A cool breeze comes from the cracked window, but that’s not why I feel suddenly cold. I’m hit with the realization that the season is nearly over and I have been left completely on my own.
Faith Fairchild
The first time I realized my mother was lying to me, I was four years old. She tucked me into bed, kissed my forehead, and whispered to me what she always whispered.
“Good night, my sweet girl. Say your prayers, and may your papa in heaven watch over you.”
I had been aware for some time that my family was different from other children’s families. My mother and I lived on the top floor of a boardinghouse, just the two of us. Other children had siblings and fathers and big green lawns to run around on, but I had only my mother and the little world we created.
But that day was different. The first thing I noticed was that there was a man in our flat. I don’t think a man had ever been there before. There were always boarders in the house. They taught me to play chess in the shared parlor downstairs or let me help them hang their laundry in the garden outside, but inside our attic, it was always just my mother and me.
The man was tall and broad, with a sneering sort of face and big, blocky eyebrows.
The second thing I noticed was that the man was making my mother cry.
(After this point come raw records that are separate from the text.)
- 4-methyl-3-oxo-pentanoyl-ACP + H+ + NADPH <-> 4-methyl-3-hydroxy-pentanoyl-ACP + NADP+ in the cytosol. 4-methyl-3-oxo-pentanoyl-ACPNADP+ oxidoreductase (EC 1.1.1.100), encoded by BCERE0004_RS18625 or BCERE0004_RS11040 or BCERE0004_RS00900 or BCERE0004_RS22465 or BCERE0004_RS19480 or BCERE0004_RS17055 or BCERE0004_RS09255 or BCERE0004_RS12920.
- 3-methylbutanoyl-ACP,isovaleryl-ACP + H+ + Malonyl-[acyl-carrier protein] -> 5-methyl-3-oxo-hexanoyl-ACP + acyl carrier protein + CO2 in the cytosol. 3-methylbutanoyl-ACPmalonyl-[acyl-carrier-protein] C-acyltransferase (decarboxylating) (EC 2.3.1.41), encoded by BCERE0004_RS05635 and (BCERE0004_RS09115 or BCERE0004_RS08585 or BCERE0004_RS05630).
- 5-methyl-3-oxo-hexanoyl-ACP + H+ + NADPH <-> 5-methyl-3-hydroxy-hexanoyl-ACP + NADP+ in the cytosol. 5-methyl-3-oxo-hexanoyl-ACPNADP+ oxidoreductase (EC 1.1.1.100), encoded by BCERE0004_RS19480 or BCERE0004_RS22465 or BCERE0004_RS00900 or BCERE0004_RS17055 or BCERE0004_RS12920 or BCERE0004_RS09255 or BCERE0004_RS11040 or BCERE0004_RS18625.
- 5-methyl-3-hydroxy-hexanoyl-ACP -> 5-methyl-trans-hex-2-enoyl-ACP + H2O in the cytosol. 5-methyl-3-hydroxy-hexanoyl-ACP hydro-lyase (EC 4.2.1.59), no gene assigned.
- 5-methyl-trans-hex-2-enoyl-ACP + H+ + NADH -> 5-methyl-hexanoyl-ACP + NAD+ in the cytosol. 5-methyl-trans-hex-2-enoyl-ACPNAD+ oxidoreductase (A-specific) (EC 1.3.1.9), encoded by BCERE0004_RS05850.
- 5-methyl-hexanoyl-ACP + H+ + Malonyl-[acyl-carrier protein] -> 7-methyl-3-oxo-octanoyl-ACP + acyl carrier protein + CO2 in the cytosol. 5-methyl-hexanoyl-ACPmalonyl-[acyl-carrier-protein] C-acyltransferase (decarboxylating) (EC 2.3.1.41), encoded by (BCERE0004_RS05630 or BCERE0004_RS09115 or BCERE0004_RS08585) and BCERE0004_RS05635.
- 7-methyl-3-oxo-octanoyl-ACP + H+ + NADPH <-> 7-methyl-3-hydroxy-octanoyl-ACP + NADP+ in the cytosol. 7-methyl-3-oxo-octanoyl-ACPNADP+ oxidoreductase (EC 1.1.1.100), encoded by BCERE0004_RS22465 or BCERE0004_RS19480 or BCERE0004_RS00900 or BCERE0004_RS17055 or BCERE0004_RS12920 or BCERE0004_RS09255 or BCERE0004_RS11040 or BCERE0004_RS18625.
- 7-methyl-3-hydroxy-octanoyl-ACP -> 7-methyl-trans-oct-2-enoyl-ACP + H2O in the cytosol. 7-methyl-3-hydroxy-octanoyl-ACP hydro-lyase (EC 4.2.1.59), no gene assigned.
- 7-methyl-trans-oct-2-enoyl-ACP + H+ + NADH -> 7-methyl-octanoyl-ACP + NAD+ in the cytosol. 7-methyl-trans-oct-2-enoyl-ACPNAD+ oxidoreductase (A-specific) (EC 1.3.1.9), encoded by BCERE0004_RS05850.
- 7-methyl-octanoyl-ACP + H+ + Malonyl-[acyl-carrier protein] -> 9-methyl-3-oxo-decanoyl-ACP + acyl carrier protein + CO2 in the cytosol. 7-methyl-octanoyl-ACPmalonyl-[acyl-carrier-protein] C-acyltransferase (decarboxylating) (EC 2.3.1.41), encoded by (BCERE0004_RS05630 or BCERE0004_RS09115 or BCERE0004_RS08585) and BCERE0004_RS05635.
- 9-methyl-3-oxo-decanoyl-ACP + H+ + NADPH <-> 9-methyl-3-hydroxy-decanoyl-ACP + NADP+ in the cytosol. 9-methyl-3-oxo-decanoyl-ACPNADP+ oxidoreductase (EC 1.1.1.100), encoded by BCERE0004_RS18625 or BCERE0004_RS11040 or BCERE0004_RS19480 or BCERE0004_RS22465 or BCERE0004_RS00900 or BCERE0004_RS17055 or BCERE0004_RS09255 or BCERE0004_RS12920.
- 9-methyl-3-hydroxy-decanoyl-ACP -> 9-methyl-trans-dec-2-enoyl-ACP + H2O in the cytosol. 9-methyl-3-hydroxy-decanoyl-ACP hydro-lyase (EC 4.2.1.59), no gene assigned.
- 9-methyl-trans-dec-2-enoyl-ACP + H+ + NADH -> 9-methyl-decanoyl-ACP + NAD+ in the cytosol. 9-methyl-trans-dec-2-enoyl-ACPNAD+ oxidoreductase (A-specific) (EC 1.3.1.9), encoded by BCERE0004_RS05850.
- 9-methyl-decanoyl-ACP + H+ + Malonyl-[acyl-carrier protein] -> 11-methyl-3-oxo-dodecanoyl-ACP + acyl carrier protein + CO2 in the cytosol. 9-methyl-decanoyl-ACPmalonyl-[acyl-carrier-protein] C-acyltransferase (decarboxylating) (EC 2.3.1.41), encoded by BCERE0004_RS05635 and (BCERE0004_RS08585 or BCERE0004_RS09115 or BCERE0004_RS05630).
- 11-methyl-3-oxo-dodecanoyl-ACP + H+ + NADPH <-> 11-methyl-3-hydroxy-dodecanoyl-ACP + NADP+ in the cytosol. 11-methyl-3-oxo-dodecanoyl-ACPNADP+ oxidoreductase (EC 1.1.1.100), encoded by BCERE0004_RS22465 or BCERE0004_RS17055 or BCERE0004_RS19480 or BCERE0004_RS00900 or BCERE0004_RS09255 or BCERE0004_RS12920 or BCERE0004_RS18625 or BCERE0004_RS11040.
- 11-methyl-3-hydroxy-dodecanoyl-ACP -> 11-methyl-trans-dodec-2-enoyl-ACP + H2O in the cytosol. 11-methyl-3-hydroxy-dodecanoyl-ACP hydro-lyase (EC 4.2.1.59), no gene assigned.
- 11-methyl-trans-dodec-2-enoyl-ACP + H+ + NADH -> 11-methyl-dodecanoyl-ACP + NAD+ in the cytosol. 11-methyl-trans-dodec-2-enoyl-ACPNAD+ oxidoreductase (A-specific) (EC 1.3.1.9), encoded by BCERE0004_RS05850.
- 11-methyl-dodecanoyl-ACP + H+ + Malonyl-[acyl-carrier protein] -> 13-methyl-3-oxo-tetra-decanoyl-ACP + acyl carrier protein + CO2 in the cytosol. 11-methyl-dodecanoyl-ACPmalonyl-[acyl-carrier-protein] C-acyltransferase (decarboxylating) (EC 2.3.1.41), encoded by BCERE0004_RS05635 and (BCERE0004_RS09115 or BCERE0004_RS08585 or BCERE0004_RS05630).
- 13-methyl-3-oxo-tetra-decanoyl-ACP + H+ + NADPH <-> 13-methyl-3-hydroxy-tetra-decanoyl-ACP + NADP+ in the cytosol. 13-methyl-3-oxo-tetra-decanoyl-ACPNADP+ oxidoreductase (EC 1.1.1.100), encoded by BCERE0004_RS09255 or BCERE0004_RS12920 or BCERE0004_RS19480 or BCERE0004_RS22465 or BCERE0004_RS17055 or BCERE0004_RS00900 or BCERE0004_RS18625 or BCERE0004_RS11040.
- 13-methyl-3-hydroxy-tetra-decanoyl-ACP -> 13-methyl-trans-tetra-dec-2-enoyl-ACP + H2O in the cytosol. 13-methyl-3-hydroxy-tetra-decanoyl-ACP hydro-lyase (EC 4.2.1.59), no gene assigned.
- 13-methyl-trans-tetra-dec-2-enoyl-ACP + H+ + NADH -> 13-methyl-tetra-decanoyl-ACP + NAD+ in the cytosol. 13-methyl-trans-tetra-dec-2-enoyl-ACPNAD+ oxidoreductase (A-specific) (EC 1.3.1.9), encoded by BCERE0004_RS05850.
- 13-methyl-tetra-decanoyl-ACP + H+ + Malonyl-[acyl-carrier protein] -> 15-methyl-3-oxo-hexa-decanoyl-ACP + acyl carrier protein + CO2 in the cytosol. 13-methyl-tetra-decanoyl-ACPmalonyl-[acyl-carrier-protein] C-acyltransferase (decarboxylating) (EC 2.3.1.41), encoded by BCERE0004_RS05635 and (BCERE0004_RS05630 or BCERE0004_RS08585 or BCERE0004_RS09115).
- 15-methyl-3-oxo-hexa-decanoyl-ACP + H+ + NADPH <-> 15-methyl-3-hydroxy-hexa-decanoyl-ACP + NADP+ in the cytosol. 15-methyl-3-oxo-hexa-decanoyl-ACPNADP+ oxidoreductase (EC 1.1.1.100), encoded by BCERE0004_RS11040 or BCERE0004_RS18625 or BCERE0004_RS12920 or BCERE0004_RS09255 or BCERE0004_RS22465 or BCERE0004_RS00900 or BCERE0004_RS19480 or BCERE0004_RS17055.
- 15-methyl-3-hydroxy-hexa-decanoyl-ACP -> 15-methyl-trans-hexa-dec-2-enoyl-ACP + H2O in the cytosol. 15-methyl-3-hydroxy-hexa-decanoyl-ACP hydro-lyase (EC 4.2.1.59), no gene assigned.
- 15-methyl-trans-hexa-dec-2-enoyl-ACP + H+ + NADH -> 15-methyl-hexa-decanoyl-ACP + NAD+ in the cytosol. 15-methyl-trans-hexa-dec-2-enoyl-ACPNAD+ oxidoreductase (A-specific) (EC 1.3.1.9), encoded by BCERE0004_RS05850.
- 2-methylbutanoyl-ACP,2-methylbutyryl-ACP + H+ + Malonyl-[acyl-carrier protein] -> 4-methyl-3-oxo-hexanoyl-ACP + acyl carrier protein + CO2 in the cytosol. 4-methyl-3-oxo-hexanoyl-ACPmalonyl-[acyl-carrier-protein] C-acyltransferase (decarboxylating) (EC 2.3.1.41), encoded by BCERE0004_RS05635 and (BCERE0004_RS05630 or BCERE0004_RS09115 or BCERE0004_RS08585).
- 4-methyl-3-oxo-hexanoyl-ACP + H+ + NADPH <-> 4-methyl-3-hydroxy-hexanoyl-ACP + NADP+ in the cytosol. 4-methyl-3-oxo-hexanoyl-ACPNADP+ oxidoreductase (EC 1.1.1.100), encoded by BCERE0004_RS18625 or BCERE0004_RS11040 or BCERE0004_RS09255 or BCERE0004_RS12920 or BCERE0004_RS17055 or BCERE0004_RS22465 or BCERE0004_RS19480 or BCERE0004_RS00900.
- 4-methyl-3-hydroxy-hexanoyl-ACP -> 4-methyl-trans-hex-2-enoyl-ACP + H2O in the cytosol. 4-methyl-3-hydroxy-hexanoyl-ACP hydro-lyase (EC 4.2.1.59), no gene assigned.
- 4-methyl-trans-hex-2-enoyl-ACP + H+ + NADH -> 4-methyl-hexanoyl-ACP + NAD+ in the cytosol. 4-methyl-trans-hex-2-enoyl-ACPNAD+ oxidoreductase (A-specific) (EC 1.3.1.9), encoded by BCERE0004_RS05850.
- 4-methyl-hexanoyl-ACP + H+ + Malonyl-[acyl-carrier protein] -> 6-methyl-3-oxo-octanoyl-ACP + acyl carrier protein + CO2 in the cytosol. 4-methyl-hexanoyl-ACPmalonyl-[acyl-carrier-protein] C-acyltransferase (decarboxylating) (EC 2.3.1.41), encoded by BCERE0004_RS05635 and (BCERE0004_RS09115 or BCERE0004_RS08585 or BCERE0004_RS05630).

The memory is fuzzy now, fourteen years later. I think I must have just woken up from a nap. But I do remember what the man said when I climbed onto my mother’s lap to wipe away her tears. “I just wanted to see my daughter.”
“You can see her whenever you like,”
my mother replied.
He paced the room, too large for it. I worried that he was going to knock over the wooden cradle where my doll slept. “You know that’s not true,” he said.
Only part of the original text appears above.